─── SOURCE MATERIAL

One subsystem of AGORA2 Catabacter hongkongensis HKU16, a genome-scale metabolic model of Catabacter hongkongensis HKU16, version 2.01: 10 reactions and 8 genes.

1. adenylsuccinate lyase, EC 4.3.2.2
   N6-(1,2-Dicarboxyethyl)-AMP ⇌ AMP + Fumarate  (cytosol)
   Genes: CHK_RS12230

2. adenylosuccinate lyase, EC 4.3.2.2
   (S)-2-[5-Amino-1-(5-phospho-D-ribosyl)imidazole-4-carboxamido]succinate ⇌ 5-Amino-1-(5-Phospho-D-ribosyl)imidazole-4-carboxamide + Fumarate  (cytosol)
   Genes: CHK_RS12230

3. Phosphoribosylaminoimidazolecarboxamide Formyltransferase, EC 2.1.2.3
   10-Formyltetrahydrofolate + 5-Amino-1-(5-Phospho-D-ribosyl)imidazole-4-carboxamide ⇌ 5-Formamido-1-(5-phospho-D-ribosyl)imidazole-4-carboxamide + 5,6,7,8-Tetrahydrofolate  (cytosol)
   Genes: CHK_RS05610 and CHK_RS05610

4. IMP Cyclohydrolase, EC 2.1.2.3, 3.5.4.10
   H2O + IMP ⇌ 5-Formamido-1-(5-phospho-D-ribosyl)imidazole-4-carboxamide  (cytosol)
   Genes: CHK_RS05610 and CHK_RS05610

5. Glutamine Phosphoribosyldiphosphate Amidotransferase, EC 2.4.2.14
   L-glutamine + H2O + 5-Phospho-alpha-D-ribose 1-diphosphate → L-glutamate + Diphosphate + 5-Phospho-beta-D-ribosylamine  (cytosol)
   Genes: CHK_RS12060

6. phosphoribosylglycinamide synthetase, EC 6.3.4.13
   ATP + Glycine + 5-Phospho-beta-D-ribosylamine → ADP + N1-(5-Phospho-D-ribosyl)glycinamide + H+ + phosphate  (cytosol)
   Genes: CHK_RS05605

7. phosphoribosylglycinamide formyltransferase, irreversible, EC 2.1.2.2
   10-Formyltetrahydrofolate + N1-(5-Phospho-D-ribosyl)glycinamide → N2-Formyl-N1-(5-phospho-D-ribosyl)glycinamide + H+ + 5,6,7,8-Tetrahydrofolate  (cytosol)
   Genes: CHK_RS05615

8. Phosphoribosylformylglycinamidine Synthase, EC 6.3.5.3
   ATP + N2-Formyl-N1-(5-phospho-D-ribosyl)glycinamide + L-glutamine + H2O → ADP + 2-(Formamido)-N1-(5-phospho-D-ribosyl)acetamidine + L-glutamate + H+ + phosphate  (cytosol)
   Genes: unknown gene and CHK_RS07145 and CHK_RS07145

9. phosphoribosylaminoimidazole synthase, EC 6.3.3.1
   ATP + 2-(Formamido)-N1-(5-phospho-D-ribosyl)acetamidine → ADP + 5-amino-1-(5-phospho-D-ribosyl)imidazole + 2 H+ + phosphate  (cytosol)
   Genes: CHK_RS05620

10. Phosphoribosylaminoimidazole carboxylase, EC 4.1.1.21
   5-amino-1-(5-phospho-D-ribosyl)imidazole + ATP + Bicarbonate → 5-amino-1-(5-phospho-D-ribosyl)imidazole-4-carboxylate + ADP + H+ + phosphate  (cytosol)
   Genes: CHK_RS05635 and unknown gene

Genes: CHK_RS12230, CHK_RS05610, CHK_RS05635, CHK_RS05615, CHK_RS12060, CHK_RS05605, CHK_RS05620, CHK_RS07145

Subsystem: Purine synthesis
A KEGG organism pathway
Organism: Sarcophilus harrisii (Tasmanian devil) (Eukaryotes > Animals > Mammals > other Metatheria)

## Genes
EZH1 (100932535): histone-lysine N-methyltransferase EZH1 [K17451; EC 2.1.1.356]
EZH2 (100926678): histone-lysine N-methyltransferase EZH2 isoform X2 [K11430; EC 2.1.1.356]
EED (100920542): polycomb protein EED [K11462]
SUZ12 (100922832): polycomb protein SUZ12 [K11463]
RBBP4 (100923504): histone-binding protein RBBP4 isoform X1 [K10752]
RBBP7 (100915070): histone-binding protein RBBP7 isoform X1 [K11659]
PHF1 (100915948): PHD finger protein 1 isoform X1 [K11467]
MTF2 (100922834): metal-response element-binding transcription factor 2 isoform X1 [K11485]
PHF19 (100931794): PHD finger protein 19 [K11486]
EPOP (105750382): elongin BC and Polycomb repressive complex 2-associated protein [K26259]
LCOR (100921637): ligand-dependent corepressor isoform X1 [K26260]
AEBP2 (100923795): zinc finger protein AEBP2 isoform X1 [K17452]
JARID2 (100917651): protein Jumonji isoform X1 [K11478]
BAP1 (100931031): ubiquitin carboxyl-terminal hydrolase BAP1 isoform X1 [K08588; EC 3.4.19.12]
ASXL1 (100913202): polycomb group protein ASXL1 isoform X1 [K11471]
ASXL3 (100917742): putative Polycomb group protein ASXL3 isoform X1 [K11471]
ASXL2 (100927221): putative Polycomb group protein ASXL2 isoform X4 [K11471]
OGT (100929019): UDP-N-acetylglucosamine--peptide N-acetylglucosaminyltransferase 110 kDa subunit isoform X1 [K09667; EC 2.4.1.255]
HCFC1 (100923376): host cell factor 1 isoform X1 [K14966]
116420403: host cell factor 1-like isoform X1 [K14966]
100930391: LOW QUALITY PROTEIN: transcription factor YY2-like [K09201]
YY1 (100934651): transcriptional repressor protein YY1 isoform X1 [K09201]
MBD5 (100919320): methyl-CpG-binding domain protein 5 isoform X1 [K23219]
MBD6 (100931602): methyl-CpG-binding domain protein 6 [K26585]
FOXK2 (100913869): forkhead box protein K2 isoform X1 [K09404]
FOXK1 (100919481): forkhead box protein K1 [K09404]
RING1 (100915168): E3 ubiquitin-protein ligase RING1 [K10695; EC 2.3.2.27]
RNF2 (100923347): E3 ubiquitin-protein ligase RING2 [K10695; EC 2.3.2.27]
PCGF2 (100930356): polycomb group RING finger protein 2 isoform X1 [K11460]
BMI1 (100928474): polycomb complex protein BMI-1 [K11459]
CBX2 (100915251): chromobox protein homolog 2 [K11451]
CBX4 (100914730): E3 SUMO-protein ligase CBX4 [K11452; EC 2.3.2.-]
CBX6 (116419462): chromobox protein homolog 6 [K11453]
CBX7 (100918141): chromobox protein homolog 7 isoform X1 [K11454]
CBX8 (100933063): chromobox protein homolog 8 [K11455]
PHC1 (100932126): polyhomeotic-like protein 1 [K11456]
PHC2 (100920376): polyhomeotic-like protein 2 isoform X1 [K11457]
PHC3 (100925870): polyhomeotic-like protein 3 isoform X2 [K11458]
SCML2 (100934512): sex comb on midleg-like protein 2 isoform X1 [K11465]
SCMH1 (100931222): polycomb protein SCMH1 isoform X6 [K11461]
SFMBT2 (100920226): scm-like with four MBT domains protein 2 [K26269]
SFMBT1 (100925501): scm-like with four MBT domains protein 1 [K26269]
AURKB (100919598): aurora kinase B isoform X3 [K11479; EC 2.7.11.1]
UBE2D3 (100916584): ubiquitin-conjugating enzyme E2 D3 [K06689; EC 2.3.2.23]
UBE2D4 (100921039): ubiquitin-conjugating enzyme E2 D4 isoform X1 [K06689; EC 2.3.2.23]
UBE2D1 (100931875): ubiquitin-conjugating enzyme E2 D1 [K06689; EC 2.3.2.23]
UBE2D2 (100932413): ubiquitin-conjugating enzyme E2 D2 isoform X1 [K06689; EC 2.3.2.23]
USP16 (100928276): ubiquitin carboxyl-terminal hydrolase 16 [K11844; EC 3.4.19.12]
USP45 (100928824): ubiquitin carboxyl-terminal hydrolase 45 isoform X1 [K11844; EC 3.4.19.12]
RYBP (100935031): RING1 and YY1-binding protein [K11469]
YAF2 (100934984): YY1-associated factor 2 isoform X2 [K11468]
PCGF1 (100924776): polycomb group RING finger protein 1 isoform X1 [K11487]
KDM2A (100925042): lysine-specific demethylase 2A isoform X1 [K10276; EC 1.14.11.27]
KDM2B (105749708): lysine-specific demethylase 2B [K10276; EC 1.14.11.27]
BCOR (100913320): BCL-6 corepressor isoform X1 [K23215]
BCORL1 (100918677): BCL-6 corepressor-like protein 1 isoform X1 [K26199]
SKP1 (100927300): S-phase kinase-associated protein 1 [K03094]
USP7 (100921052): ubiquitin carboxyl-terminal hydrolase 7 isoform X1 [K11838; EC 3.4.19.12]
PCGF3 (100931430): polycomb group RING finger protein 3 isoform X1 [K11488]
PCGF5 (100922246): polycomb group RING finger protein 5 isoform X1 [K11489]
CSNK2B (100922225): casein kinase II subunit beta isoform X2 [K03115]
AUTS2 (100918813): autism susceptibility gene 2 protein [K23214]
FBRS (100933633): probable fibrosin-1 isoform X1 [K26253]
FBRSL1 (100931815): fibrosin-1-like protein isoform X1 [K26254]
DCAF7 (100933323): DDB1- and CUL4-associated factor 7 [K11805]
TEX10 (100932171): testis-expressed protein 10 [K14827]
EP300 (100921187): histone acetyltransferase p300 isoform X1 [K04498; EC 2.3.1.48]
CREBBP (100926283): CREB-binding protein isoform X2 [K04498; EC 2.3.1.48]
PCGF6 (100915189): polycomb group RING finger protein 6 [K11470]
100933360: transcription factor E2F6 [K09390]
116421398: transcription factor E2F6-like isoform X1 [K09390]
TFDP1 (100919412): transcription factor Dp-1 isoform X2 [K04683]
MAX (100919026): protein max isoform X5 [K04453]
MGA (100914082): MAX gene-associated protein isoform X1 [K23399]
L3MBTL2 (100921455): lethal(3)malignant brain tumor-like protein 2 isoform X1 [K24387]
L3MBTL3 (100923441): lethal(3)malignant brain tumor-like protein 3 [K24387]
L3MBTL4 (100924806): lethal(3)malignant brain tumor-like protein 4 [K24387]
L3MBTL1 (100933870): lethal(3)malignant brain tumor-like protein 1 isoform X1 [K24387]
CBX3 (100920056): chromobox protein homolog 3 isoform X1 [K11586]
WDR5 (100921909): WD repeat-containing protein 5 isoform X1 [K14963]
100930938: WD repeat-containing protein 5-like [K14963]
HDAC1 (100913322): histone deacetylase 1 [K06067; EC 3.5.1.98]
HDAC2 (100927352): histone deacetylase 2 [K06067; EC 3.5.1.98]

Name of this pathway: Polycomb repressive complex - Sarcophilus harrisii (Tasmanian devil)
KEGG pathway shr03083
Class: Genetic Information Processing > Chromosome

──────

_TASK TO COMPLETE_
The lines in the entries above that carry the word "Fumarate" must be copied.

_ANSWER TO THIS EXERCISE_
   N6-(1,2-Dicarboxyethyl)-AMP ⇌ AMP + Fumarate  (cytosol)
   (S)-2-[5-Amino-1-(5-phospho-D-ribosyl)imidazole-4-carboxamido]succinate ⇌ 5-Amino-1-(5-Phospho-D-ribosyl)imidazole-4-carboxamide + Fumarate  (cytosol)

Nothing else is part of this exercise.